The Law will inevitably lead to a significant increase in expenditure by territorial communities with this being possible only if the financial basis of local self-government is strengthened. The Law does not envisage the relevant mechanisms, and therefore implementation of the provisions would be capable of depriving local self-government of the capacity to fulfil its basic functions and provide services to the public.

The provisions of the Law which can clearly not be carried out will give rise to a new artificially created wave of lawsuits as was seen with lawsuits over non-enforcement of the State’s obligations with respect to social defence.

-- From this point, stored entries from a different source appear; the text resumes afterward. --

One subsystem of Enterobacter-Hormaechei (paromita98/RECONSTRUCTION-OF-GENOME-SCALE-METABOLIC-MODEL), a genome-scale metabolic model of Enterobacter hormaechei: 6 reactions.

- H2O + Gluconolactone -> H+ + GLCN in the cytosol. D-Glucono-1,5-lactone lactonohydrolase (EC 3.1.1.17), no gene assigned.
- ATP + GLCN -> H+ + ADP + 6-Phospho-D-gluconate in the cytosol. ATP:D-Gluconate 6-phosphotransferase (EC 2.7.1.12), no gene assigned.
- H2O + L-Arabinono-1,5-lactone -> H+ + L-Arabinonate in the cytosol. L-Arabinono-1,5-lactone lactonohydrolase (EC 3.1.1.17), no gene assigned.
- H2O + L-Gulonolactone <-> H+ + Gulonate in the cytosol. L-Gulono-1,4-lactone lactonohydrolase (EC 3.1.1.17), no gene assigned.
- H2O + 2-Oxepanone -> H+ + 6-Hydroxyhexanoate in the cytosol. epsilon-Caprolactone lactonohydrolase (EC 3.1.1.17), no gene assigned.
- H2O + Dehydroascorbate -> 2,3-Dioxo-L-gulonate in the cytosol. L-Dehydroascorbate lactonohydrolase (EC 3.1.1.17), no gene assigned.

Subsystem: sorbitol biosynthesis II
AGORA2 Streptococcus pneumoniae 2071004: Pyrimidine synthesis
Organism: Streptococcus pneumoniae 2071004
22 reactions and 16 genes.

1. Carbamoyl-Phosphate Synthase (Glutamine-Hydrolysing), EC 6.3.5.5
   2 ATP + L-glutamine + H2O + Bicarbonate -> 2 ADP + Carbamoyl phosphate + L-glutamate + 2 H+ + phosphate  (cytosol)
   Genes: 914135.3.1207_1.peg or 914135.3.1208_4.peg

2. aspartate carbamoyltransferase, EC 2.1.3.2
   L-aspartate + Carbamoyl phosphate -> N-Carbamoyl-L-aspartate + H+ + phosphate  (cytosol)
   Genes: 914135.3.1209_5.peg

3. Dihydroorotase, EC 3.5.2.3
   (S)-dihydroorotate + H2O <-> N-Carbamoyl-L-aspartate + H+  (cytosol)
   Genes: 914135.3.1091_6.peg

4. CTP Synthase (Glutamine), EC 6.3.4.2
   ATP + L-glutamine + H2O + UTP -> ADP + CTP + L-glutamate + 2 H+ + phosphate  (cytosol)
   Genes: 914135.3.482_19.peg

5. Fumarate dependent DHORD, EC 1.3.98.1
   (S)-dihydroorotate + Fumarate -> Orotate + Succinate  (cytosol)
   Genes: 914135.3.727_9.peg or 914135.3.923_9.peg

6. Orotidine-5-phosphate pyrophosphate phosphoribosyltransferase, EC 2.4.2.10
   Orotate + 5-Phospho-alpha-D-ribose 1-diphosphate -> Orotidine 5-phosphate + Diphosphate  (cytosol)
   Genes: 914135.3.669_13.peg

7. Orotidine-5-Phosphate Decarboxylase, EC 4.1.1.23
   H+ + Orotidine 5-phosphate -> CO2 + UMP  (cytosol)
   Genes: 914135.3.668_14.peg

8. Uridine Kinase (ATP:Uridine), EC 2.7.1.213, 2.7.1.48
   ATP + Uridine -> ADP + H+ + UMP  (cytosol)
   Genes: AMCSP07_RS08665

9. cytidine kinase (dCTP:Cytidine), EC 2.7.1.48
   Cytidine + dCTP -> CMP + dCDP + H+  (cytosol)
   Genes: AMCSP07_RS08665

10. cytidine kinase (dUTP:Cytidine), EC 2.7.1.48
   Cytidine + dUTP -> CMP + dUDP + H+  (cytosol)
   Genes: AMCSP07_RS08665

11. cytidine kinase (dATP:Cytidine), EC 2.7.1.48
   Cytidine + dATP -> CMP + dADP + H+  (cytosol)
   Genes: AMCSP07_RS08665

12. cytidine kinase (dGTP:Cytidine), EC 2.7.1.48
   Cytidine + dGTP -> CMP + dGDP + H+  (cytosol)
   Genes: AMCSP07_RS08665

13. cytidine kinase (dTTP:Cytidine), EC 2.7.1.48
   Cytidine + dTTP -> CMP + dTDP + H+  (cytosol)
   Genes: AMCSP07_RS08665

14. uridine kinase (GTP:Uridine), EC 2.7.1.48
   GTP + Uridine -> GDP + H+ + UMP  (cytosol)
   Genes: AMCSP07_RS08665

15. uridine kinase (ITP:Uridine), EC 2.7.1.48
   ITP(3-) + Uridine -> H+ + IDP(3-) + UMP  (cytosol)
   Genes: AMCSP07_RS08665

16. uridine kinase (UTP:Uridine), EC 2.7.1.48
   Uridine + UTP -> H+ + UDP + UMP  (cytosol)
   Genes: AMCSP07_RS08665

17. uridine kinase (dCTP:Uridine), EC 2.7.1.48
   dCTP + Uridine -> dCDP + H+ + UMP  (cytosol)
   Genes: AMCSP07_RS08665

18. uridine kinase (dUTP:Uridine), EC 2.7.1.48
   dUTP + Uridine -> dUDP + H+ + UMP  (cytosol)
   Genes: AMCSP07_RS08665

19. uridine kinase (dATP:Uridine), EC 2.7.1.48
   dATP + Uridine -> dADP + H+ + UMP  (cytosol)
   Genes: AMCSP07_RS08665

20. uridine kinase (dGTP:Uridine), EC 2.7.1.48
   dGTP + Uridine -> dGDP + H+ + UMP  (cytosol)
   Genes: AMCSP07_RS08665

21. uridine kinase (dTTP:Uridine), EC 2.7.1.48
   dTTP + Uridine -> dTDP + H+ + UMP  (cytosol)
   Genes: AMCSP07_RS08665

22. yUMP synthetase, EC 4.2.1.70
   alpha-D-Ribose 5-phosphate + uracil <-> H2O + Pseudouridine 5-phosphate  (cytosol)
   Genes: (AMCSP07_RS10455 and AMCSP07_RS08675) or (unknown gene and AMCSP07_RS07495 and unknown gene and (AMCSP07_RS04625 or AMCSP07_RS06390) and AMCSP07_RS11685 and unknown gene)
Sphingolipid metabolism in [Bacteroides] sp. CAG:144 (metagenomic species pangenome msp_0412)
Subsystem of Gut microbiome atlas model msp_0412, a genome-scale metabolic model of [Bacteroides] sp. CAG:144 (metagenomic species pangenome msp_0412). It holds 4 reactions.
The model file names no subsystems; reactions are grouped by the subsystem or pathway that their identifiers have in BiGG, VMH, KEGG or MetaCyc.

- H2O + LacCer → beta D-Galactose + Glucocerebroside in the cytosol. beta-D-Galactosyl-1,4-beta-D-glucosylceramide galactohydrolase (EC 3.2.1.23), no gene assigned.
- H2O + GM4 → Neu5Ac + Cerebroside in the cytosol. Acylneuraminyl hydrolase (EC 3.2.1.18), no gene assigned.
- H2O + Sulfatide → Sulfate + H+ + Cerebroside in the cytosol. Sulfatide sulfohydrolase (EC 3.1.6.1, 3.1.6.8), no gene assigned.
- H2O + LacCer → Galactose + Glucocerebroside in the cytosol. beta-D-Galactosyl-1,4-beta-D-glucosylceramide galactohydrolase (EC 3.2.1.23), no gene assigned.
A KEGG organism pathway
Organism: Methanococcus maripaludis DSM 2067 (Prokaryotes > Archaea > Methanobacteriota > Methanococcus)

[Reactions]
* di-trans,poly-cis-Undecaprenyl diphosphate => di-trans,poly-cis-Undecaprenyl phosphate. di-trans,poly-cis-Undecaprenyl diphosphate + H2O <=> di-trans,poly-cis-Undecaprenyl phosphate + Orthophosphate (R05627, EC 3.6.1.27). Catalysed by undecaprenyl-diphosphatase: uppP (MMJJ_17020).

Name of this pathway: Teichoic acid biosynthesis - Methanococcus maripaludis DSM 2067
KEGG pathway mmad00552
Class: Metabolism > Glycan biosynthesis and metabolism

This could in turn lead to the non-implementation of rulings from national courts, this being a violation of Article 6 of the Convention on the Protection of Human Rights and Fundamental Freedoms.

Recommendations to the Human Rights Ombudsperson

The Law on the Principles of State Language Policy has created a large number of problems both with respect to national security, and in the field of human and civil rights.

In order to remove rights violations, caused by the entry into force of this Law, the Human Rights Ombudsperson has the jurisdiction to take the following measures:

1)  to turn to the Verkhovna Rada * proposing amendments to the said Law as well as other laws, regarding:

-  replacement of provisions which make it possible for local authorities and bodies of local self-government  to use the regional languages instead of the State language, to provisions regarding the possibility of these local authorities and bodies of local self-government using the regional language together with the State language;

-  removal of provisions which interfere with the rights of civic organizations and private individuals;

-  removal of provisions which violate the equal rights of access to the public service;

-  removal of provisions which infringe the interests of national minorities regarding development in Ukrainian society;

-  improvement or removal of provisions which create a lack of legal clarity;

-  regulation of the use of the State language in the film industry, television, radio and the print press; stimulation of preparation of information material, creation and circulation of cultural and artistic works primarily in Ukrainian; as well as in those minority languages which are in danger of dying out and need protection from the State;

-  introduction of provisions which demand funding from the State and local budgets only after the scope and mechanism for such funding are defined.

-  removal of provisions which are impossible to implement due to lack of finances and human resources.

2)  should the Verkhovna Rada of the sixth convocation not introduce the necessary amendments to the Law on the Principles of State Language Policy, to turn to the Constitutional Court with a constitutional submission asking for an official interpretation of the provisions of the Law which are dubious from the point of view of constitutional demands or which do not meet the requirements of legal clarity;

3)  carry out monitoring, including with the participation of civic organizations of observance of human rights and civil liberties in implementing the Law on the Principles of State Language Policy and publish the results in the annual report on observance of human rights and civil liberties in Ukraine.

*  Such proposals could also be addressed to the Working Group created on the basis of the Presidential Instruction “On improvement of legislative back-up for the use of languages in Ukraine” if by the time the proposals are submitted, this Working Group has not concluded its work.